Kuzeybatı Doktorası Anya Nugent, “GW170817’nin ve onun devasa, kırmızı ve ölü bir ana gökadayla ilişkisinin saptanmasından sonra, birçok gökbilimci, yakın evrendeki nötron yıldızı birleşmelerinin ana bilgisayarlarının NGC4993’e benzeyeceğini varsaydı” dedi. . astronomi öğrencisi ve ortak yazar çalışma. “Fakat bu galaksi oldukça genç, aktif olarak yıldız oluşturuyor ve aslında o kadar büyük değil. Aslında, evrenin derinliklerinde görülen kısa GRB konakçılarına daha çok benziyor. Bence bu, yakınlardaki kilonovaları ararken izlememiz gereken galaksi türleri hakkındaki görüşümüzü değiştiriyor.”

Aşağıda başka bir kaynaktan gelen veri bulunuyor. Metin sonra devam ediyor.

Cytoskeleton in muscle cells - Vicugna pacos (alpaca)
KEGG pathway vpc04820
Organism: Vicugna pacos (alpaca) (Eukaryotes > Animals > Mammals > Artiodactyla)
Class: Cellular Processes > Cell motility

Genes
- AMPD2 (102525647): AMP deaminase 2 isoform X4 [K01490; EC 3.5.4.6]
- AMPD3 (102528610): AMP deaminase 3 isoform X2 [K01490; EC 3.5.4.6]
- AMPD1 (102533134): AMP deaminase 1 isoform X1 [K01490; EC 3.5.4.6]
- ATP1A3 (102529041): sodium/potassium-transporting ATPase subunit alpha-3 [K01539; EC 7.2.2.13]
- ATP1A1 (102537426): sodium/potassium-transporting ATPase subunit alpha-1 [K01539; EC 7.2.2.13]
- ATP1A2 (102542176): sodium/potassium-transporting ATPase subunit alpha-2 isoform X1 [K01539; EC 7.2.2.13]
- ATP1A4 (102542760): sodium/potassium-transporting ATPase subunit alpha-4 [K01539; EC 7.2.2.13]
- ATP1B3 (102525104): sodium/potassium-transporting ATPase subunit beta-3 [K01540]
- ATP1B1 (102527589): sodium/potassium-transporting ATPase subunit beta-1 [K01540]
- ATP1B2 (102530700): sodium/potassium-transporting ATPase subunit beta-2 [K01540]
- ATP1B4 (102541677): protein ATP1B4 isoform X1 [K01540]
- ENO2 (102532380): LOW QUALITY PROTEIN: gamma-enolase [K01689; EC 4.2.1.11]
- ENO3 (102538904): beta-enolase isoform X3 [K01689; EC 4.2.1.11]
- ENO1 (102544171): alpha-enolase isoform X1 [K01689; EC 4.2.1.11]
- FMN2 (102541200): formin 2 [K02184]
- DAAM1 (102524744): disheveled-associated activator of morphogenesis 1 isoform X2 [K04512]
- DAAM2 (102532162): disheveled-associated activator of morphogenesis 2 isoform X1 [K04512]
- THBS2 (102526076): thrombospondin-2 [K04659]
- THBS4 (102527341): thrombospondin-4 [K04659]
- COMP (102531666): cartilage oligomeric matrix protein [K04659]
- THBS3 (102544624): thrombospondin-3 isoform X1 [K04659]
- DCN (102527344): decorin [K04660]
- LAMA2 (102533633): laminin, alpha 1/2 [K05637]
- LAMA1 (102539689): laminin, alpha 1/2 [K05637]
- ACTG1 (102526754): actin, cytoplasmic 2 [K05692]
- 102527650: actin, cytoplasmic 1-like [K05692]
- 102532595: actin, cytoplasmic 1-like [K05692]
- ACTB (102534524): actin, cytoplasmic 1 [K05692]
- 102535408: actin, cytoplasmic 1-like [K05692]
- 102535619: actin, cytoplasmic 1-like [K05692]
- 102541205: actin, cytoplasmic 1-like [K05692]
- 107032833: actin, cytoplasmic 1-like [K05692]
- VCL (102540460): vinculin isoform X3 [K05700]
- FN1 (102530383): fibronectin isoform X1 [K05717]
- ITGB1 (102541402): integrin beta-1 isoform X2 [K05719]
- MYL1 (102536423): myosin light chain 1 [K05738]
- DIAPH1 (102539899): diaphanous 1 [K05740]
- DIAPH2 (102536750): diaphanous 2 [K05741]
- DIAPH3 (102535564): diaphanous 3 [K05745]
- TNNC1 (102533609): troponin C, slow skeletal and cardiac muscles [K05865]
- SPTAN1 (102539902): spectrin alpha, non-erythrocytic (fodrin) [K06114]
- SPTBN5 (102534068): spectrin beta, non-erythrocytic 1/4/5 [K06115]
- SPTBN1 (102539189): spectrin beta, non-erythrocytic 1/4/5 [K06115]
- SPTBN4 (102542421): spectrin beta, non-erythrocytic 1/4/5 [K06115]
Chromatin organisation > histone chaperone activities > FACT histone chaperone complex
Cardamine hirsuta, MapMan bin assignment (PLAZA 5.0)

Identifier: 12.2.2
Parent terms: is a Chromatin organisation > histone chaperone activities
Child terms with annotated genes: Chromatin organisation > histone chaperone activities > FACT histone chaperone complex > component SPT16 (1); Chromatin organisation > histone chaperone activities > FACT histone chaperone complex > component SSRP (1)

Chromatin organisation > histone chaperone activities > FACT histone chaperone complex > component SPT16 (1):
- CARHR255890

Chromatin organisation > histone chaperone activities > FACT histone chaperone complex > component SSRP (1):
CARHR151710
MapMan bin: RNA processing > RNA modification > N6-threonylcarbamoylation
Species: Lupinus albus
Database: MapMan bin assignment (PLAZA 5.0)
Identifier: 16.5.2
Parent terms: is a RNA processing > RNA modification
Child terms with annotated genes: RNA processing > RNA modification > N6-threonylcarbamoylation > threonylcarbamoyl-AMP synthase (SUA5) (2); RNA processing > RNA modification > N6-threonylcarbamoylation > KEOPS/EKC threonylcarbamoyl-AMP synthase complex (5); RNA processing > RNA modification > N6-threonylcarbamoylation > mitochondrial tRNA threonylcarbamoyl transferase (1); RNA processing > RNA modification > N6-threonylcarbamoylation > tRNA adenine-N6-methyltransferase (1)

RNA processing > RNA modification > N6-threonylcarbamoylation > threonylcarbamoyl-AMP synthase (SUA5) (2):
Lalb_Chr19g0137311 Lalb_Chr14g0363401

RNA processing > RNA modification > N6-threonylcarbamoylation > KEOPS/EKC threonylcarbamoyl-AMP synthase complex (5):
Lalb_Chr09g0333021, Lalb_Chr11g0066981, Lalb_Chr18g0044261, Lalb_Chr18g0051481, Lalb_Chr25g0286231

RNA processing > RNA modification > N6-threonylcarbamoylation > mitochondrial tRNA threonylcarbamoyl transferase (1):
Lalb_Chr07g0189951

RNA processing > RNA modification > N6-threonylcarbamoylation > tRNA adenine-N6-methyltransferase (1):
Lalb_Chr13g0300441
Organism: Homo sapiens

Predicted complexes listed under this subunit:
1. RNF151, [this subunit] [hu.MAP3]
2. ZNF616, RNF151, [this subunit] [hu.MAP3]

Subunit: RPL3L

Ayrıca astrofizikçilerin platin ve altın gibi ağır elementleri aramaya nasıl yaklaşabileceklerini de değiştiriyor. Araştırmacılar, helyum, silikon ve karbon gibi daha hafif elementler üreten astronomik fabrikaları inceleyebilmelerine rağmen, astrofizikçiler süpernova patlamalarının ve nötron yıldızı birleşmelerinin en ağır elementleri ürettiğini öne sürüyorlar. Bununla birlikte, yaratılışlarının açık imzaları nadiren gözlenir.

Rastinejad, “Kilonovalar, evrendeki en ağır elementlerden bazılarının radyoaktif bozunmasıyla güçleniyor” dedi. “Fakat kilonovaları gözlemlemek çok zor ve çok çabuk sönüyor. Artık, daha fazla kilonova aramak için bazı uzun gama ışını patlamalarını da kullanabileceğimizi biliyoruz.”

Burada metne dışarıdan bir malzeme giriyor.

EMBL GEMs Fulvimarina manganoxydans CGMCC 1 10972: Murein Recycling
Organism: Fulvimarina manganoxydans CGMCC 1 10972
29 reactions and 18 genes.
The model file names no subsystems; reactions are grouped by the subsystem or pathway that their identifiers have in BiGG, VMH, KEGG or MetaCyc.

- H2O + Two disacharide linked murein units, pentapeptide crosslinked tetrapeptide (A2pm->D-ala) (middle of chain) => Two linked disacharide pentapeptide and tetrapeptide murein units (uncrosslinked, middle of chain) in the periplasm. Murein D,D-endopeptidase (murein5px4p) (periplasm), encoded by WP_084410328.1.
- H2O + Three disacharide linked murein units (tetrapeptide crosslinked tetrapeptide (A2pm->D-ala) & tetrapeptide corsslinked tetrapeptide (A2pm->D-ala)) (middle of chain) => Three disacharide linked murein units (tetrapeptide crosslinked tetrapeptide (A2pm->D-ala), one uncrosslinked tetrapaptide) (middle of chain) in the periplasm. Murein D,D-endopeptidase (murein4px4px4p) (periplasm), encoded by WP_084410328.1.
- Three disacharide linked murein units (tetrapeptide crosslinked tetrapeptide (A2pm->D-ala), one uncrosslinked tetrapaptide) (middle of chain) => N-Acetyl-D-glucosamine(anhydrous)N-Acetylmuramyl-tetrapeptide + Two disacharide linked murein units, tetrapeptide corsslinked tetrapeptide (A2pm->D-ala) (middle of chain) in the periplasm. Murein lytic transglycosylase (murein4px4p4p) (periplasm), encoded by WP_084409531.1 or WP_084410466.1 or WP_084411214.1 or WP_084412110.1 or WP_084412675.1.
- N-Acetyl-D-glucosamine(anhydrous)N-Acetylmuramyl-tetrapeptide + H2O => L-alanine-D-glutamate-meso-2,6-diaminoheptanedioate-D-alanine + N-Acetyl-D-glucosamine(anhydrous)N-Acetylmuramic acid in the periplasm. N-Acetyl-D-glucosamine(anhydrous)N-Acetylmuramyl-tetrapeptide amidase (periplasm), encoded by WP_084407771.1 or WP_084409049.1.
- ATP [cytosol] + H2O [cytosol] + L-alanine-D-glutamate-meso-2,6-diaminoheptanedioate-D-alanine [periplasm] => L-alanine-D-glutamate-meso-2,6-diaminoheptanedioate-D-alanine [cytosol] + ADP [cytosol] + H+ [cytosol] + Phosphate [cytosol]. Tetrapeptide (LalaDgluMdapDala) transport via ABC system (periplasm), no gene assigned.
- L-alanine-D-glutamate-meso-2,6-diaminoheptanedioate-D-alanine + H2O => L-alanine-D-glutamate-meso-2,6-diaminoheptanedioate + D-Alanine in the cytosol. Tetrapeptide L,D-carboxypeptidase, no gene assigned.
- L-alanine-D-glutamate-meso-2,6-diaminoheptanedioate + H2O => Meso-2,6-Diaminoheptanedioate + L-alanine-D-glutamate in the cytosol. L-alanyl-gamma-D-glutamyl-meso-diaminopimelate hydrolase, no gene assigned.
- L-alanine-D-glutamate <=> L-alanine-L-glutamate in the cytosol. L-alanyl-gamma-glutamate epimerase (EC 5.1.1.20), encoded by WP_084413104.1.
- L-alanine-L-glutamate + H2O => L-Alanine + L-Glutamate in the cytosol. L-alanyl-gamma-L-glutamate peptidase (EC 3.4.13.18), no gene assigned.
- L-alanine-D-glutamate-meso-2,6-diaminoheptanedioate + ATP + UDP-N-acetylmuramate => ADP + H+ + Phosphate + UDP-N-acetylmuramoyl-L-alanyl-D-gamma-glutamyl-meso-2,6-diaminopimelate in the cytosol. UDP-N-acetylmuramate:L-alanyl-gamma-D-glutamyl-meso-diaminopimelate ligase, no gene assigned.
- N-Acetyl-D-glucosamine(anhydrous)N-Acetylmuramic acid [periplasm] + H+ [periplasm] => N-Acetyl-D-glucosamine(anhydrous)N-Acetylmuramic acid [cytosol] + H+ [cytosol]. GlcNAc-anhMurNAc transport in via proton symport (periplasm), encoded by WP_084412490.1.
- N-Acetyl-D-glucosamine(anhydrous)N-Acetylmuramic acid + H2O => N-Acetyl-D-glucosamine + 1,6-anhydrous-N-Acetylmuramate in the cytosol. N-Acetyl-D-glucosamine(anhydrous)N-Acetylmuramyl beta -1,4-N-acetylglucosaminidase, encoded by WP_084408360.1.
- N-Acetyl-D-glucosamine + ATP => N-Acetyl-D-glucosamine 6-phosphate + ADP + H+ in the cytosol. N-acetylglucosamine kinase (EC 2.7.1.59), no gene assigned.
- 1,6-anhydrous-N-Acetylmuramate + ATP + H2O => N-acetylmuramate 6-phosphate + ADP + H+ in the cytosol. 1,6-anhydrous-N-Acetylmuramate kinase, encoded by WP_084409849.1.
- N-Acetyl-D-glucosamine(anhydrous)N-Acetylmuramyl-tetrapeptide [periplasm] + H+ [periplasm] => N-Acetyl-D-glucosamine(anhydrous)N-Acetylmuramyl-tetrapeptide [cytosol] + H+ [cytosol]. GlcNAc-anhMurNAc tetrapeptide transport in via proton symport (periplasm), encoded by WP_084412490.1.
- N-Acetyl-D-glucosamine(anhydrous)N-Acetylmuramyl-tetrapeptide + H2O => L-alanine-D-glutamate-meso-2,6-diaminoheptanedioate-D-alanine + N-Acetyl-D-glucosamine(anhydrous)N-Acetylmuramic acid in the cytosol. N-Acetyl-D-glucosamine(anhydrous)N-Acetylmuramyl-tetrapeptide amidase, encoded by WP_084407771.1 or WP_084409437.1.
- N-Acetyl-D-glucosamine(anhydrous)N-Acetylmuramyl-tetrapeptide + H2O => N-Acetyl-D-glucosamine + 1,6-anhydrous-N-Acetylmuramyl-tetrapeptide in the cytosol. N-Acetyl-D-glucosamine(anhydrous)N-Acetylmuramyl-tetrapeptide beta -1,4-N-acetylglucosaminidase, encoded by WP_084408360.1.
- 1,6-anhydrous-N-Acetylmuramyl-tetrapeptide + H2O => L-alanine-D-glutamate-meso-2,6-diaminoheptanedioate-D-alanine + 1,6-anhydrous-N-Acetylmuramate in the cytosol. Anhydrous-N-Acetylmuramyl-tetrapeptide amidase, encoded by WP_084407771.1 or WP_084409437.1.
- H2O + Two disacharide linked murein units, tetrapeptide corsslinked tetrapeptide (A2pm->D-ala) (middle of chain) => Two linked disacharide tetrapeptide murein units (uncrosslinked, middle of chain) in the periplasm. Murein D,D-endopeptidase (murein4px4p) (periplasm), encoded by WP_084410328.1.
- Two linked disacharide tetrapeptide murein units (uncrosslinked, middle of chain) => 2 N-Acetyl-D-glucosamine(anhydrous)N-Acetylmuramyl-tetrapeptide in the periplasm. Murein lytic transglycosylase (murein4p4p) (periplasm), encoded by WP_084409531.1 or WP_084410466.1 or WP_084411214.1 or WP_084412110.1 or WP_084412675.1.
- H2O + Two disacharide linked murein units, pentapeptide corsslinked tripeptide (A2pm->A2pm) (middle of chain) => Two linked disacharide pentapeptide and tripeptide murein units (uncrosslinked, middle of chain) in the periplasm. Murein L,D-endopeptidase (murein5px3p) (periplasm), encoded by WP_084408273.1 or WP_084408452.1 or WP_084410285.1 or WP_084411871.1 or WP_084412817.1.
- Two linked disacharide tetrapeptide and tripeptide murein units (uncrosslinked, middle of chain) => N-Acetyl-D-glucosamine(anhydrous)N-Acetylmuramyl-tripeptide + N-Acetyl-D-glucosamine(anhydrous)N-Acetylmuramyl-tetrapeptide in the periplasm. Murein lytic transglycosylase (murein4p3p) (periplasm), encoded by WP_084409531.1 or WP_084410466.1 or WP_084411214.1 or WP_084412110.1 or WP_084412675.1.
- N-Acetyl-D-glucosamine(anhydrous)N-Acetylmuramyl-tripeptide + H2O => L-alanine-D-glutamate-meso-2,6-diaminoheptanedioate + N-Acetyl-D-glucosamine(anhydrous)N-Acetylmuramic acid in the periplasm. N-Acetyl-D-glucosamine(anhydrous)N-Acetylmuramyl-tripeptide amidase (periplasm), encoded by WP_084407771.1 or WP_084409049.1.
- ATP [cytosol] + H2O [cytosol] + L-alanine-D-glutamate-meso-2,6-diaminoheptanedioate [periplasm] => L-alanine-D-glutamate-meso-2,6-diaminoheptanedioate [cytosol] + ADP [cytosol] + H+ [cytosol] + Phosphate [cytosol]. Tripeptide (LalaDgluMdap) transport via ABC system (periplasm), no gene assigned.
- N-Acetyl-D-glucosamine(anhydrous)N-Acetylmuramyl-tripeptide [periplasm] + H+ [periplasm] => N-Acetyl-D-glucosamine(anhydrous)N-Acetylmuramyl-tripeptide [cytosol] + H+ [cytosol]. GlcNAc-anhMurNAc tripeptide transport in via proton symport (periplasm), encoded by WP_084412490.1.
- N-Acetyl-D-glucosamine(anhydrous)N-Acetylmuramyl-tripeptide + H2O => L-alanine-D-glutamate-meso-2,6-diaminoheptanedioate + N-Acetyl-D-glucosamine(anhydrous)N-Acetylmuramic acid in the cytosol. N-Acetyl-D-glucosamine(anhydrous)N-Acetylmuramyl-tripeptide amidase, encoded by WP_084407771.1 or WP_084409437.1.
- N-Acetyl-D-glucosamine(anhydrous)N-Acetylmuramyl-tripeptide + H2O => N-Acetyl-D-glucosamine + 1,6-anhydrous-N-Acetylmuramyl-tripeptide in the cytosol. N-Acetyl-D-glucosamine(anhydrous)N-Acetylmuramyl-tripeptide beta -1,4-N-acetylglucosaminidase, encoded by WP_084408360.1.
- 1,6-anhydrous-N-Acetylmuramyl-tripeptide + H2O => L-alanine-D-glutamate-meso-2,6-diaminoheptanedioate + 1,6-anhydrous-N-Acetylmuramate in the cytosol. Anhydrous-N-Acetylmuramyl-tripeptide amidase, encoded by WP_084407771.1 or WP_084409437.1.
- Two linked disacharide tripeptide murein units (uncrosslinked, middle of chain) => 2 N-Acetyl-D-glucosamine(anhydrous)N-Acetylmuramyl-tripeptide in the periplasm. Murein lytic transglycosylase (murein3p3p) (periplasm), encoded by WP_084409531.1 or WP_084410466.1 or WP_084411214.1 or WP_084412110.1 or WP_084412675.1.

Şimdi ki James Webb Uzay Teleskobu (JWST) çalışıyor, astrofizikçiler kilonovalar içinde daha fazla ipucu arayabilecekler. JWST, astronomik nesnelerin görüntülerini ve spektrumlarını yakalayabildiğinden, nesneden yayılan belirli öğeleri algılayabilir. Astrofizikçiler Webb’i kullanarak nihayet ağır elementlerin oluşumuna dair doğrudan gözlemsel kanıtlar elde edebilirler.

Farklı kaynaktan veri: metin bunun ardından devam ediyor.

# Carbapenem biosynthesis - Polynucleobacter arcticus
KEGG pathway pard00332
Organism: Polynucleobacter arcticus (Prokaryotes > Bacteria > Betaproteobacteria > Polynucleobacter)
Class: Metabolism > Biosynthesis of other secondary metabolites

[Reactions]
  L-Glutamate => L-Glutamyl 5-phosphate. ATP + L-Glutamate <=> ADP + L-Glutamyl 5-phosphate (R00239, EC 2.7.2.11). Catalysed by glutamate 5-kinase: proB (DN92_01005).
  L-Glutamyl 5-phosphate => L-Glutamate 5-semialdehyde. L-Glutamate 5-semialdehyde + Orthophosphate + NADP+ <=> L-Glutamyl 5-phosphate + NADPH + H+ (R03313, EC 1.2.1.41). Catalysed by glutamate-5-semialdehyde dehydrogenase: DN92_01200.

Rastinejad, “Maalesef, yer tabanlı en iyi teleskoplar bile spektroskopi yapacak kadar hassas değil” dedi. “JWST ile bir kilonova spektrumu elde edebilirdik. Bu spektral çizgiler, en ağır elementleri tespit ettiğinize dair doğrudan kanıt sağlıyor.”

Bu araştırma hakkında daha fazla bilgi için, Devasa Patlama Gama Işın Patlamalarını Anlayışımızı Zorluyor başlıklı makaleyi okuyun.

Referans: Jillian C. Rastinejad, Benjamin P. Gompertz, Andrew J. Levan, Wen-fai Fong, Matt Nicholl, Gavin P. Lamb, Daniele B. Malesani, Anya E. Nugent, Samantha R. Oates, Nial R. Tanvir, Antonio de Ugarte Postigo, Charles D. Kilpatrick, Christopher J. Moore, Brian D. Metzger, Maria Edvige Ravasio, Andrea Rossi, Genevieve Schroeder, Jacob Jencson, David J. Sand, Nathan Smith, José Feliciano Agüí Fernández, Edo Berger, Peter K. Blanchard, Ryan Chornock, Bethany E. Cobb, Massimiliano De Pasquale, Johan PU Fynbo, Luca Izzo, D. Alexander Kann, Tanmoy Laskar, Ester Marini , Kerry Paterson, Alicia Rouco Escorial, Huei M. Sears ve Christina C. Thöne, 7 Aralık 2022, Doğa.
DOI: 10.1038/s41586-022-05390-w

Çalışma, Ulusal Bilim Vakfı (AST-1814782, AST-1909358 ve AST-2047919 hibe numaraları), David ve Lucile Packard Vakfı, Avrupa Araştırma Konseyi tarafından desteklenmiştir. NASAAlfred P. Sloan Vakfı ve Bilimsel İlerleme Araştırma Şirketi.